Greenbeard
Gold Member
- Jun 20, 2010
- 7,664
- 1,646
Hi all.
The CBO's annual budget outlook came out and it's got some pretty good news in it.
Premiums are cheaper than they expected when determining the cost of the law This became obvious last year when the actual premiums were first released but, to their credit, the CBO copped to it in their first projection post-premiums being announced. As they say: "CBO and JCT lowered their estimate of average premiums for insurance coverage through exchanges in 2014 by about 15 percent on the basis of a preliminary analysis of plans offered through exchanges." Similarly, projections of federal subsidies per subsidized enrollee dropped by about 11% as costs turned out to be lower than expected.
The net cost of the law this year fallen by $8 billion or more than 16%.
The "bailout" will net the government $8 billion. Apparently conservatives found out recently the law has risk corridors through the end of 2016 and turned it into a major cause. Except, according to the CBO, what once was going to break even is now going to net the government a few billion dollars: "CBO now projects that, over the 2015-2017 period, risk corridor payments from the federal government to health insurers will total $8 billion and that the corresponding collections from insurers will amount to $16 billion, yielding net savings for the federal government of $8 billion.
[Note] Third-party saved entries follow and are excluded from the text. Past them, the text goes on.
Paper: PMC13572015
Source: Rummagene, which extracts columns of genes from supplementary tables. Genes are given as human symbols even where the study used another organism, and not in the table's order.

Column: mmc2.xlsx-Table_S1-Supplementary_Table_S1_Primer_sequences_used_for_qRT-PCR
Genes (11): HACD2 GPAM PLB1 GAPDH SLC36A4 MLYCD ELOVL6 GSTA2 FADS6 ADSS2 PFKFB3

Column: mmc2.xlsx-Table_S3-Unnamed_11
Genes (482): GNG3 PXMP2 GDF11 LIPG ULBP3 STK32A LYRM1 NEIL3 DDAH1 FMN1 CCDC146 SHC2 CHRDL2 OXCT1 GALNT17 MOV10L1 TFPI2 THOC7 ARRDC3 KCNQ5 PDP2 PARS2 ASPN FKBP14 ZNF385C HR MAGIX NOD2 DYNC1I1 SLC36A4 COL23A1 RGS16 RPUSD3 SLITRK2 LRFN4 PTGR1 BAG1 ADAMTSL1 ADSS2 GBP1 ZNF260 TNFAIP6 HEY2 RSPO3 GPA33 TRMT10B LDHB ODC1 PRND XKR5 TES IGFBP2 LIG4 SLC3A2 KLRB1 EHF STEAP3 MED7 CA3 CCN5 SLC39A2 LGI4 ATP10B FOXO6 FGF2 NTRK3 RAB40B PKHD1 PER3 MYL3 STAT4 PTPN3 TMEM176B PLCH1 DZIP3 PLN HPDL GCNT1 ARPP19 MRGPRF LONRF2 HBA1 KCTD19 CFI GEN1 ITGB8 FADS6 SFRP2 LMTK3 PPIE FAIM2 ABCB11 TECRL ALDH6A1 HSPA2 KIF5C LRRC38 ROPN1L DDX4 KCNA5 ILDR2 HRH1 TTC21B RNASEH2A GSTK1 TAFA3 SPATA16 PPIL4 ABHD10 P3H2 ACVR1C AKAP9 HS6ST2 CSMD2 SIM1 ARG2 SATB2 PAQR5 ALPL RAB27A TLE1 EEF1A1 WWC1 MICAL2 GSTM2 EXOC6 LRRN1 ENTPD2 GCNT4 LOXHD1 RBM43 ARHGAP36 TAL2 TFCP2L1 CCDC42 DSC2 ABTB3 CIB2 CD6 MYL2 PYGO1 TLR3 BLM SLC26A2 NR1D1 CAPS2 H4C4 STAG3 TUBA3E IGSF9B VGLL2 PMPCB CPXM1 TMEM98 CRISP2 PMS1 FRAS1 EFNA4 SLC16A6 TNFRSF6B GCSAML SPOCK1 ZDHHC23 SLC7A8 VEGFD SLC5A3 KCNC3 INHA SMCO4 CHST4 CALR3 SYTL3 GLB1L2 TDRD9 ZNF382 TYRP1 TEX15 ADAM2 SCN2A SSC4D CDH2 VNN1 TSNAXIP1 SHCBP1L WDR87 MCHR1 GSAP ASAP1 EFEMP1 PGBD5 ESM1 BANK1 MROH2B SLC6A16 PLB1 ACKR1 PPM1K ENHO RCAN2 RGS1 RIF1 CERS6 ADAMTS3 ZNF432 RFLNA ACSM2B FBN3 DRAM1 HDGFL1 ITGAM PLA2G12A IP6K3 PROM1 PLAUR RBM18 SIDT1 MLYCD CAB39L IL33 SEPTIN1 SLFN11 HCST MELK STEAP4 PPP1R15A MYOZ2 CCDC88A GRM4 ADGRL1 SNED1 SHD FAM229B TRIM63 DTX3L COL4A2 ABHD18 CITED2 MAT2B GK5 RYR3 KCNJ2 SYT15B PCK1 MASP1 RPLP2 GEM DNAI3 ROBO3 TSPAN14 FBXO4 BMPER CD99 CD3G EIF4EBP2 BHLHE22 KPNA5 LPAR6 ZRANB2 COX7B2 CD36 CLGN ADAMTS6 TTC23L ZWINT GPR176 FAM209A IMMP2L RANGRF EFHC1 ELOVL6 BHMT2 APOA1 ENTPD8 MAPK4 CLK1 LOXL4 CD8A B3GALT1 ENTREP3 HHIP PTGFR CEP290 ABCA2 OPRD1 ACKR4 CXCL12 RPL15 SLCO5A1 COL1A1 CDK14 MYLK4 HAS2 COLEC10 TUT4 USP43 GPR35 ZNF114 ADA PHF7 ADTRP RPL23A RAI14 SFR1 RPL35 IKZF3 KCND3 AKAP4 PFKFB3 USH2A NOX4 RBM34 ACSBG2 TPO ZNF599 PKP2 SIM2 KLB PATL2 ZNF660 DIPK1C C8A RXFP2 GPR174 SLC43A2 SPINK4 CCDC198 FAM241A TNFSF10 DPY19L3 SGO2 KIRREL3 FLRT3 CACNA2D3 OR51E1 CLIC2 CHIA SP140L GIMAP4 TGM3 FOXO1 PITPNM1 GNG2 ECM2 TPPP2 TNP1 IFI16 DPT DENND2D CHRND MTURN DNAI7 F9 MUSK PALMD ANTXRL MYL4 LRFN1 CRTAC1 CRTAM CRYBG1 C5 PCBD1 GLG1 SFRP4 SYT1 SRRM4 MYL6B KANSL1L PIWIL1 FAM222A CYP19A1 FSIP2 ACSM3 RADX CADPS RBPJ CYSLTR1 MFAP5 EPCAM CPZ NME4 PCDHGA2 IFNAR2 AFF3 C1QTNF3 FAM13C HPD AARD LRTM3 SWI5 LTF GBP5 FGFR2 FABP1 QRSL1 CMYA5 ARID5B TCHH GIPC2 STK33 HMMR RIMS2 KCNG4 CPAMD8 ACP5 SPARC PRDM5 APOA2 HACD2 NCALD AMIGO3 PNRC2 SCAMP5 UGDH ADAMTSL5 SLC6A19 GSTA2 ERCC6 SRFBP1 MEOX1 IDO1 TRPC1 NOVA1 CD52 WNT16 REP15 PADI2 C5AR2 EPDR1 COL11A2 SPP1 MYL12B ALDH1A3 EDN1 LEKR1 ARHGAP23 DECR1 PIERCE1 FBP1 UNC80 GPAM KIF27 CNGA3 MANEAL THBS4 SAA2 PIR HRH4 CFAP70 MCF2L2 SLAMF9 CXCL9 FSD1L ESRRB ZBTB25 METTL21C UGT1A1 EPB41L4B ZNF566 CPAP CLEC4G TRNP1 DKK2 AP5M1 ZNF19 MRPS6 PURA LRRN3 GYS2 NKAIN3 SNX4 MYH7B B4GALNT2 PPP1R3E ZBED3 FOXN2 PTRHD1 GINS1 DOK6 PIERCE2 PENK EXPH5

Column: mmc2.xlsx-Table_S7-Unnamed_3
Genes (467): HRH4 PLN PFKFB3 ITGAM C5AR2 CACNA2D3 ROPN1L B4GALNT2 ACSM3 TTC21B LTF GINS1 TECRL ENTPD8 HSPA2 FAM229B TNFSF10 PIERCE2 ALPL TEX15 TPPP2 GEM CD8A RPL35 UGT1A1 ZNF19 TLE1 PNRC2 FBN3 CXCL12 ANTXRL GPAM NTRK3 LOXL4 PADI2 F9 SHD PRND MCHR1 SCN2A ADTRP KLRB1 RADX SYT1 PLCH1 LRFN1 CYP19A1 VEGFD TNFRSF6B ITGB8 SRRM4 RANGRF LRRN3 RNASEH2A PPP1R3E LGI4 HHIP GBP5 RBM18 CMYA5 MYL3 GCSAML KCNA5 BANK1 KIF5C DECR1 HACD2 USH2A CNGA3 HPDL ELOVL6 ADAM2 GCNT1 SLC6A16 EDN1 ACSBG2 IGFBP2 TUT4 BMPER FABP1 ARG2 PENK HRH1 MAT2B ACKR4 PIERCE1 RAB40B SLCO5A1 PURA SATB2 CA3 AFF3 KCNQ5 CHRDL2 TDRD9 FKBP14 SEPTIN1 ADAMTSL1 RPL23A MYL2 CCDC198 C1QTNF3 KIF27 CCN5 CD99 SP140L MRGPRF MOV10L1 FAM209A CAPS2 PTGR1 KCND3 RBPJ KPNA5 ILDR2 HAS2 P3H2 CD6 CAB39L PCDHGA2 FAIM2 SYTL3 CCDC146 GIMAP4 PTRHD1 RIMS2 KCNG4 USP43 PYGO1 GCNT4 FSIP2 HPD DOK6 LYRM1 ACP5 SIM2 GRM4 LONRF2 KCTD19 CDK14 MYOZ2 IL33 ENTPD2 GSAP RPL15 PLB1 FOXN2 TAL2 BHLHE22 ADSS2 MLYCD GK5 FLRT3 ZRANB2 FBP1 MANEAL SLC6A19 THBS4 CYSLTR1 ASAP1 CERS6 GPR176 QRSL1 TGM3 MUSK PTGFR AMIGO3 TTC23L CHIA CD3G TNFAIP6 SFRP4 DTX3L LRRN1 ADGRL1 TRMT10B WWC1 FAM13C ACSM2B TRPC1 DPT PMPCB TAFA3 COX7B2 HS6ST2 RAI14 NCALD SHC2 DRAM1 TLR3 EXPH5 AKAP4 KCNC3 RBM43 CSMD2 BHMT2 OR51E1 ZNF382 TRIM63 ABCA2 FBXO4 MCF2L2 APOA1 PROM1 HEY2 CPAMD8 LEKR1 MTURN DIPK1C PLAUR SIM1 MYLK4 CLK1 ZNF114 CRTAC1 MEOX1 KIRREL3 ABTB3 NEIL3 ALDH1A3 ADA SFRP2 GPR35 DDAH1 LPAR6 CLGN GALNT17 HCST GNG3 NKAIN3 RPUSD3 GBP1 EFNA4 CPXM1 ESM1 AKAP9 CCDC88A CLEC4G ARRDC3 SSC4D RSPO3 DNAI7 PER3 SLFN11 IKZF3 CFAP70 ENTREP3 EPB41L4B BLM MYL12B RBM34 IMMP2L ARID5B SLC3A2 HR LDHB SCAMP5 ATP10B SLITRK2 GPR174 TRNP1 BAG1 PIWIL1 LOXHD1 ASPN OXCT1 LMTK3 STEAP4 WDR87 GIPC2 ECM2 RCAN2 PTPN3 RYR3 NR1D1 MASP1 ENHO ZNF432 TUBA3E ZNF660 KLB EXOC6 PKP2 MYH7B PPIL4 FADS6 ZDHHC23 CLIC2 ZNF599 RXFP2 FSD1L ZNF260 FOXO6 FGF2 CITED2 EIF4EBP2 SFR1 ZWINT APOA2 FRAS1 CHRND SPOCK1 SLC16A6 ESRRB GSTM2 CDH2 RAB27A TMEM98 RPLP2 PPM1K SLC36A4 GSTA2 PITPNM1 TCHH GNG2 MED7 CD52 CRTAM PMS1 NOVA1 FMN1 COL4A2 VGLL2 ARPP19 ADAMTSL5 IGSF9B SGO2 DYNC1I1 PATL2 MROH2B WNT16 ZBED3 EPDR1 CHST4 EEF1A1 ABCB11 TFPI2 SIDT1 SRFBP1 MICAL2 CPAP SLC39A2 AP5M1 SLAMF9 ACVR1C EFEMP1 PHF7 CRISP2 TFCP2L1 CADPS NOX4 GLB1L2 SLC43A2 LIG4 ADAMTS3 ODC1 PARS2 GPA33 SAA2 ROBO3 TNP1 CRYBG1 TPO NME4 TSNAXIP1 GSTK1 PCK1 CFI HBA1 CPZ DZIP3 FAM241A EHF GYS2 VNN1 PDP2 CEP290 ERCC6 SHCBP1L CALR3 C8A H4C4 SLC7A8 KCNJ2 RIF1 METTL21C MAGIX LRTM3 COL23A1 CIB2 UNC80 C5 PAQR5 SMCO4 LRRC38 MAPK4 MYL4 PRDM5 ZNF385C MYL6B PPP1R15A PXMP2 EPCAM GDF11 RFLNA SLC5A3 MRPS6 FAM222A CCDC42 ABHD10 IP6K3 ALDH6A1 IFI16 MELK SPINK4 STK32A PALMD COL1A1 SPP1 SWI5 B3GALT1 REP15 TSPAN14 AARD PGBD5 STAG3 FOXO1 HMMR STK33 PKHD1 ZBTB25 GEN1 ACKR1 ADAMTS6 CD36 DENND2D COLEC10 GLG1 TMEM176B RGS1 SNX4 STAT4 ULBP3 FGFR2 NOD2 LIPG IDO1 THOC7 SPATA16 PIR HDGFL1 DNAI3 TYRP1 CXCL9 MFAP5 IFNAR2 DPY19L3 ZNF566 DSC2 KANSL1L DKK2 DDX4 XKR5 OPRD1 TES PLA2G12A ABHD18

By contrast, in its baseline projections in May 2013, the agency estimated that payments and collections for risk corridors would roughly offset one another."
Medicare spending growth just keeps slowing down. Projected Medicare spending over the 2013-23 period is now $116 billion lower than the CBO projected last spring. As they put it, "the slowdown in Medicare cost growth during the past several years has been sufficiently broad and persistent to lead CBO to project that [Medicare cost] growth will be slower than usual for some years to come."
And if you want to compare to a window covered by the last pre-ACA projection of Medicare spending, back in January 2010, you can compare projections for the 2013-2020 period (an 8 year period, which is smaller than the usual 10-year CBO budget window) then and today: Medicare is now projected to be a whopping $1.093 trillion cheaper over that truncated window than pre-ACA estimates suggested. With the savings, the ACA was supposed to do a little better than breaking even--turns out it's doing a lot better than just breaking even.
The part-timer myth is just that. CBO has seen "no compelling evidence that part-time employment has increased as a result of the ACA." Turns out anecdotes don't translate into data.
Ultimately they see the ranks of the uninsured shrinking by 13 million in a single year, costs coming in lower than expected, and, while they don't comment on quality, through other indicators we've seen hospital quality conspicuously increasing in recent years. Who knew?
The CBO's annual budget outlook came out and it's got some pretty good news in it.
Premiums are cheaper than they expected when determining the cost of the law This became obvious last year when the actual premiums were first released but, to their credit, the CBO copped to it in their first projection post-premiums being announced. As they say: "CBO and JCT lowered their estimate of average premiums for insurance coverage through exchanges in 2014 by about 15 percent on the basis of a preliminary analysis of plans offered through exchanges." Similarly, projections of federal subsidies per subsidized enrollee dropped by about 11% as costs turned out to be lower than expected.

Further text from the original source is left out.